Caffeine also has a mild dehydrating effect, and staying well-hydrated is important for healing. If you do drink coffee or caffeinated tea, balance it with plenty of water.
Acidic Juices and Citrus Drinks
Orange juice, lemonade, grapefruit juice, and tomato juice are all highly acidic. That acid burns against the open wound the same way lemon juice stings a cut on your hand. It can also erode enamel on neighboring teeth that are already sensitive from the procedure. If you want juice, apple juice is a safer option since it’s milder and less likely to irritate the extraction site.
Drinking Through a Straw
You’ve probably heard that straws cause dry socket. The logic is that suction pulls the blood clot out of the socket. Interestingly, a clinical study of 220 extractions found no difference in dry socket rates between patients who used straws in the first two days and those who didn’t, both groups had a 15% dry socket rate for lower teeth. Dry socket appears to be primarily a biological process, not a mechanical one caused by suction.
That said, most dentists still recommend avoiding straws as a precaution, and there’s little downside to skipping them for a few days. If your dentist tells you to avoid straws, it’s easy enough to follow that advice. Just know that if you accidentally use one, it’s not an automatic emergency.
What You Can Safely Drink
Water is your best friend after an extraction. It keeps you hydrated, rinses away bacteria gently, and doesn’t irritate anything. Sip it throughout the day, and keep it at room temperature or slightly cool rather than ice cold.
Beyond water, several other drinks work well during recovery:
- Lukewarm herbal tea: Caffeine-free varieties like chamomile are soothing and mildly anti-inflammatory. Let it cool enough that it won’t aggravate the wound.
- Milk or milk alternatives: Regular dairy milk, almond milk, or oat milk provide calories and protein when eating solid food feels impossible. Choose low-sugar options and warm them gently if cold liquids bother you.
- Smoothies: A good way to get nutrition without chewing. Use softened fruit, skip the ice, and avoid anything with seeds or small pieces that could lodge in the socket. Drink from the cup, not a straw if you’re being cautious.
- Clear broths: Chicken or vegetable broth delivers hydration and electrolytes. Keep it warm, not hot.
- Apple juice: Lower in acidity than citrus juices and easy to drink at room temperature.
The general rule for all post-extraction beverages is lukewarm temperature. Very cold drinks can cause sharp pain in the sensitive socket area, and very hot drinks risk restarting bleeding. Aim for something close to body temperature for the first three days, then gradually return to your normal preferences as the site heals.

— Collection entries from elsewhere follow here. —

GO term: polynucleotide 5'-hydroxyl-kinase activity
Species: Candidozyma auris
Database: Gene Ontology annotations
Description: Catalysis of the reaction: NTP + 5'-dephosphopolynucleotide = NDP + 5'-phosphopolynucleotide. The polynucleotide may be DNA or RNA.
Identifier: GO:0051731
Synonyms: 5'-dephosphopolynucleotide kinase activity; 5'-hydroxyl polynucleotide kinase activity; polynucleotide 5'-hydroxy-kinase activity; polynucleotide 5'-hydroxyl kinase (phosphorylating) activity
Parent terms: is a phosphotransferase activity, alcohol group as acceptor; is a nucleobase-containing compound kinase activity
Aspect: molecular function
Evidence codes: IEA electronic annotation

Genes annotated directly (1):
- B9J08_003817: enables, IEA
Organism: Rattus norvegicus
Source: Gene Ontology annotations
Aspect: molecular function
Evidence codes: IEA electronic annotation; ISO sequence orthology; ISS sequence or structural similarity

Genes annotated directly (3):
- Fibcd1 (fibrinogen C domain containing 1): enables, IEA; ISO
- Chia (chitinase, acidic): enables, IEA; ISO
- Chi3l1 (chitinase 3 like 1): enables, IEA; ISS; ISO

Genes annotated directly: enables, IEA (5):
Chi3l3 Chial1 Chid1 Chit1 Ctbs

GO term: chitin binding
Binding to chitin, a linear polysaccharide consisting of beta-(1->4)-linked N-acetyl-D-glucosamine residues.
Identifier: GO:0008061
Parent terms: is a carbohydrate derivative binding
Organism: Xenopus tropicalis
Source: Gene Ontology annotations
Aspect: biological process
Evidence codes: IBA biological aspect of ancestor; IEA electronic annotation

Genes annotated directly (6):
- polg (polymerase (DNA) gamma, catalytic subunit): acts upstream of or within, IEA | involved in, IBA
- rnaseh1 (ribonuclease H1): involved in, IBA
- LOC100493932 (ribonuclease H1-like): involved in, IBA
- rrm1 (ribonucleotide reductase M1): acts upstream of or within, IEA
- twnk (twinkle mtDNA helicase): acts upstream of or within, IEA | involved in, IBA
- polg2 (polymerase (DNA directed), gamma 2, accessory subunit): involved in, IBA

GO term: mitochondrial DNA replication
The process in which new strands of DNA are synthesized in the mitochondrion.
Identifier: GO:0006264
Synonyms: mtDNA replication; replication of mitochondrial DNA
Parent terms: is a DNA-templated DNA replication; is a mitochondrial DNA metabolic process
ACTB interacts with PDHB (BioGRID) [PMID 31536960]; PDIA2 (BioGRID) [PMID 24415753]; PDLIM5 (BioGRID/HPRD) [PMID 10833443, 34079125]; PDS5A (BioGRID) [PMID 31010829]; PEAK1 (BioGRID) [PMID 34079125]; PEG10 (BioGRID) [PMID 34467244]; PFAS (BioGRID) [PMID 34079125]; PFDN1 (HPRD) [PMID 11535601, 14634002]; PFDN2 (HPRD) [PMID 14634002]; PFDN4 (HPRD) [PMID 12456645, 14634002]; PFDN5 (HPRD) [PMID 14634002]; PFDN6 (BioGRID/HPRD) [PMID 14634002, 35271311]; PFN1 (IntAct/DIP/BioGRID/HPRD) [PMID 10411937, 15556561, 19000816, 19338310, 26496610, 35271311]; PFN2 (IntAct/BioGRID/HPRD) [PMID 9463375, 10600384, 28514442, 33961781, 35271311, 35831314]; PFN3 (BioGRID) [PMID 33961781]; PGAM1 (HPRD) [PMID 16049941]; PGD (BioGRID) [PMID 34079125]; PGK1 (BioGRID) [PMID 34079125]; PHACTR2 (IntAct/BioGRID) [PMID 28514442, 33961781, 34079125, 35271311]; PHACTR3 (IntAct/BioGRID) [PMID 28330616]; PHACTR4 (BioGRID/HPRD) [PMID 15107502, 34079125, 35271311]; PHB1 (IntAct/BioGRID) [PMID 15047060, 19725029, 27025967, 31536960]; PHB2 (BioGRID) [PMID 31536960]; PHF10 (BioGRID) [PMID 35271311]; PHGDH (BioGRID) [PMID 32783943, 36147463].
ACTB interacts with PHLDB2 (IntAct/BioGRID) [PMID 26496610]; PICALM (IntAct/BioGRID) [PMID 26496610]; PIH1D1 (BioGRID) [PMID 28515276]; PIK3C2A (IntAct/BioGRID) [PMID 26496610]; PIK3R2 (BioGRID) [PMID 19380743]; PINK1 (BioGRID) [PMID 31300519]; PIPOX (HPRD) [PMID 16212417]; PKNOX1 (IntAct) [PMID 17623278]; PLD1 (BioGRID/HPRD) [PMID 11373276]; PLD2 (BioGRID/HPRD) [PMID 11373276]; PLEC (HPRD) [PMID 16944923]; PLEKHG3 (BioGRID) [PMID 34079125]; PLEKHG6 (IntAct/BioGRID) [PMID 28514442, 33961781]; PLG (BioGRID) [PMID 15746964]; PLOD2 (BioGRID) [PMID 35831314]; PLS1 (BioGRID) [PMID 34079125]; PLS3 (IntAct/BioGRID) [PMID 26496610, 34079125, 35831314]; PNMA1 (IntAct/BioGRID) [PMID 26186194, 28514442, 33961781]; PODXL (BioGRID) [PMID 30407695]; POGLUT3 (BioGRID) [PMID 31536960]; POLH (IntAct/BioGRID) [PMID 28514442, 33961781]; POLR1B (BIND/BioGRID) [PMID 15558034, 21555369]; POLR2A (BioGRID/HPRD) [PMID 10773068, 15502823, 15711563, 18710935]; POLR2E (HPRD) [PMID 16212417]; POT1 (IntAct/BioGRID) [PMID 21044950].
ACTB interacts with POTEE (BioGRID) [PMID 35271311]; POTEI (BioGRID) [PMID 33961781]; POTEKP (BioGRID) [PMID 33961781]; PPFIA1 (IntAct/BioGRID) [PMID 30021884]; PPIA (BioGRID/HPRD) [PMID 16049941, 25678563]; PPIAL4G (IntAct/BioGRID) [PMID 28514442, 33961781]; PPID (IntAct) [PMID 21146485]; PPP1CA (IntAct/BioGRID) [PMID 17683050, 22939629, 26496610, 29669786]; PPP1CB (IntAct/BioGRID) [PMID 26496610]; PPP1CC (IntAct/BioGRID) [PMID 17683050, 21382349, 30344098]; PPP1R12A (IntAct/BioGRID) [PMID 26496610, 34079125]; PPP1R12B (IntAct/BioGRID) [PMID 26496610]; PPP1R15A (IntAct) [PMID 29109149]; PPP1R18 (IntAct/BioGRID) [PMID 26496610, 34079125]; PPP1R9A (BioGRID) [PMID 34079125]; PPP1R9B (BioGRID) [PMID 34079125]; PPP2R2B (IntAct) [PMID 19156129]; PPP5C (BioGRID) [PMID 29141220]; PPP6C (BioGRID) [PMID 35831314]; PPT1 (BioGRID) [PMID 26217791]; PRDX1 (BioGRID) [PMID 29339092, 35831314]; PRDX3 (BioGRID) [PMID 31536960]; PRKAB2 (IntAct) [PMID 24625528]; PRKCA (IntAct/BioGRID) [PMID 31980649]; PRKCD (HPRD) [PMID 11415434].
ACTB interacts with PRKN (BioGRID) [PMID 14532270, 24244333, 32929329, 35256949, 35509820]; PRMT1 (BioGRID) [PMID 34728620]; PRMT8 (BioGRID) [PMID 18320585]; PROM1 (IntAct/BioGRID) [PMID 18654668]; PROSER2 (BioGRID) [PMID 21988832, 34079125]; PRSS23 (IntAct/BioGRID) [PMID 26186194, 28514442, 33961781]; PRTN3 (IntAct) [PMID 17174955]; PSAP (IntAct/BioGRID) [PMID 26370502, 35831314]; PSEN1 (IntAct) [PMID 27036734]; PSMA1 (BioGRID) [PMID 35831314]; PSMA3 (BioGRID) [PMID 22079093, 30009671]; PSMB10 (BioGRID) [PMID 35271311]; PSMD10 (BioGRID) [PMID 35831314]; PSMD14 (BioGRID) [PMID 30745168]; PSMD3 (BioGRID) [PMID 35831314]; PSMD4 (IntAct/BioGRID) [PMID 26496610]; PSMD6 (BioGRID) [PMID 35831314]; PSME1 (BioGRID) [PMID 35831314]; PSTPIP1 (BioGRID) [PMID 19041431]; PTEN (BioGRID) [PMID 18307411]; PTMA (BioGRID) [PMID 30719818, 35831314]; PTN (HPRD) [PMID 9739080]; PTPN1 (IntAct/BioGRID) [PMID 27880917]; PTPN14 (IntAct) [PMID 22898364]; PTPRF (BioGRID) [PMID 25458010].
ACTB interacts with PTRH2 (BioGRID) [PMID 34079125]; PXK (BioGRID) [PMID 35271311]; RAB11A (BioGRID) [PMID 31536960]; RAB14 (IntAct/BioGRID) [PMID 26496610]; RAB1A (IntAct/BioGRID) [PMID 26496610, 31536960]; RAB2A (IntAct/BioGRID) [PMID 26496610]; RAB35 (IntAct) [PMID 19289122]; RAB4A (HPRD) [PMID 9013719]; RAB5C (IntAct/BioGRID) [PMID 26496610]; RAB7A (BioGRID) [PMID 31536960]; RAB8B (BioGRID) [PMID 12639940]; RAC1 (BioGRID/HPRD) [PMID 11027608]; RAC2 (BioGRID/HPRD) [PMID 11027608]; RACK1 (IntAct) [PMID 15047060]; RAD18 (BioGRID) [PMID 27377895]; RAD50 (BioGRID) [PMID 35831314]; RAD51 (IntAct) [PMID 19338310]; RAD52 (IntAct/BioGRID) [PMID 19338310]; RAI14 (IntAct/BioGRID) [PMID 26496610]; RALA (IntAct/BioGRID) [PMID 26496610]; RAN (IntAct) [PMID 15047060]; RAPH1 (BioGRID) [PMID 34079125]; RARA (BioGRID) [PMID 35831314]; RASA1 (IntAct/BioGRID) [PMID 31980649]; RASSF8 (BioGRID) [PMID 34079125].
ACTB interacts with RBBP4 (BioGRID) [PMID 35831314]; RBBP5 (DIP) [PMID 19047629, 19433796]; RBM15 (BioGRID) [PMID 21670154, 34079125, 35271311]; RBM39 (BioGRID) [PMID 28302793]; RBM45 (IntAct/BioGRID) [PMID 26979993]; RBX1 (BioGRID) [PMID 30349055]; RCC1 (IntAct/BioGRID) [PMID 21900206]; RCOR1 (BioGRID) [PMID 35831314]; RDX (BioGRID) [PMID 34079125, 35831314]; RECQL4 (BioGRID) [PMID 29229926]; REG3A (IntAct/BioGRID) [PMID 28514442, 33961781]; RET (BioGRID) [PMID 30021884]; RHOF (BioGRID) [PMID 31871319]; RIC3 (IntAct/BioGRID) [PMID 28514442]; RIGI (BioGRID) [PMID 32513696]; RIN3 (IntAct/BioGRID) [PMID 32552912]; RIOK1 (BioGRID) [PMID 21081503]; RNASE3 (IntAct/BioGRID) [PMID 28514442, 33961781]; RNF125 (BioGRID) [PMID 35710093]; RNF31 (BioGRID) [PMID 27545878]; RNF4 (IntAct/BioGRID) [PMID 29180619, 32296183, 32521226]; RNF7 (BioGRID) [PMID 35831314]; RNF8 (BioGRID) [PMID 35831895]; RNLS (IntAct) [PMID 30456273]; RO60 (BioGRID) [PMID 35831314].
ACTB interacts with ROCK2 (BioGRID/HPRD) [PMID 9463375, 35831314]; RPA1 (IntAct/BioGRID) [PMID 19338310, 24332808]; RPA2 (IntAct/BioGRID) [PMID 19338310, 24332808]; RPA3 (IntAct/BioGRID) [PMID 19338310, 24332808]; RPAP2 (BioGRID) [PMID 34079125]; RPL10A (BioGRID) [PMID 21988832]; RPL11 (IntAct) [PMID 15047060]; RPL15 (IntAct/BioGRID) [PMID 28514442]; RPL18 (IntAct) [PMID 15047060]; RPL22 (IntAct/BioGRID) [PMID 15047060, 26496610]; RPL35 (IntAct) [PMID 27184079]; RPL35A (BioGRID) [PMID 33961781]; RPL4 (IntAct) [PMID 27184079]; RPL7 (IntAct) [PMID 15047060]; RPL7A (IntAct) [PMID 15047060]; RPLP0 (IntAct/BioGRID) [PMID 15047060, 35831314]; RPLP1 (IntAct) [PMID 15047060]; RPS10 (IntAct) [PMID 15047060]; RPS12 (IntAct) [PMID 15047060]; RPS13 (IntAct) [PMID 15047060]; RPS18 (IntAct) [PMID 15047060]; RPS19 (IntAct) [PMID 15047060]; RPS24 (IntAct) [PMID 15047060]; RPS27 (IntAct/BioGRID) [PMID 27184079, 28514442]; RPS3 (BioGRID) [PMID 35831314].
Set: muscle pioneer
Species: Danio rerio
Database: FishEnrichr library Phenotype GeneRIF Predicted zscore
Set type: genes predicted for the term from their co-expression with genes already linked to it

Genes (100):
actc2, actn3a, akt2, amotl2a, ascl1b, boc, cav1, cav3, cdh2, cdkn1ca, cdon, cemip2, chrnd, cmlc1, col11a2, col18a1a, col4a5, col4a6, cxcl12b, dla, dld, dtnba, dusp6, epha4a, ewsr1a,
fgfr2, flncb, foxc1a, fras1, frem1b, frem3, fzd2, fzd7a, gas6, gata5, gatm, gli2a, gli2b, gpc4, gpib, hoxd4a, hspb7, igf2bp1, isl2a, jam3b, krt8, lama5, lamb1a, lfng, lrrc39,
mdka, mef2ca, meis1b, meis3, meox1, msrb3, mustn1b, myh10, mylpfa, naca, net1, neurog1, ngs, notch3, nppa, nppb, nr2f1a, pitx3, plod1a, pou3f2b, ppp2r3a, ptch2, rab11a, rock2a, rpl36,
rpl5a, sec31a, serpinh1b, shhb, six3b, slit3, smad1, smo, smyd1b, smyhc1, sparc, stac3, tfap2a, tnni2a.4, tnnt2a, tnnt3a, trim63a, unc45b, vdac2, wls, wnt5b, yap1, ybx1, zeb1b, znf503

Timeline for Returning to Normal
The first 24 hours are the most critical. Stick to water, lukewarm herbal tea, and broths. By day two or three, you can add smoothies, milk, and mild juices like apple. Carbonated drinks can usually come back around day three or four if you sip slowly. Coffee and regular tea are fine once cooled to lukewarm, typically by day two.
Alcohol takes the longest. Waiting a full 7 to 10 days gives the granulation tissue time to mature and reduces the risk of both bleeding and dry socket. If you’re on prescription pain medication, wait until you’ve finished the course before drinking alcohol regardless of how the socket feels.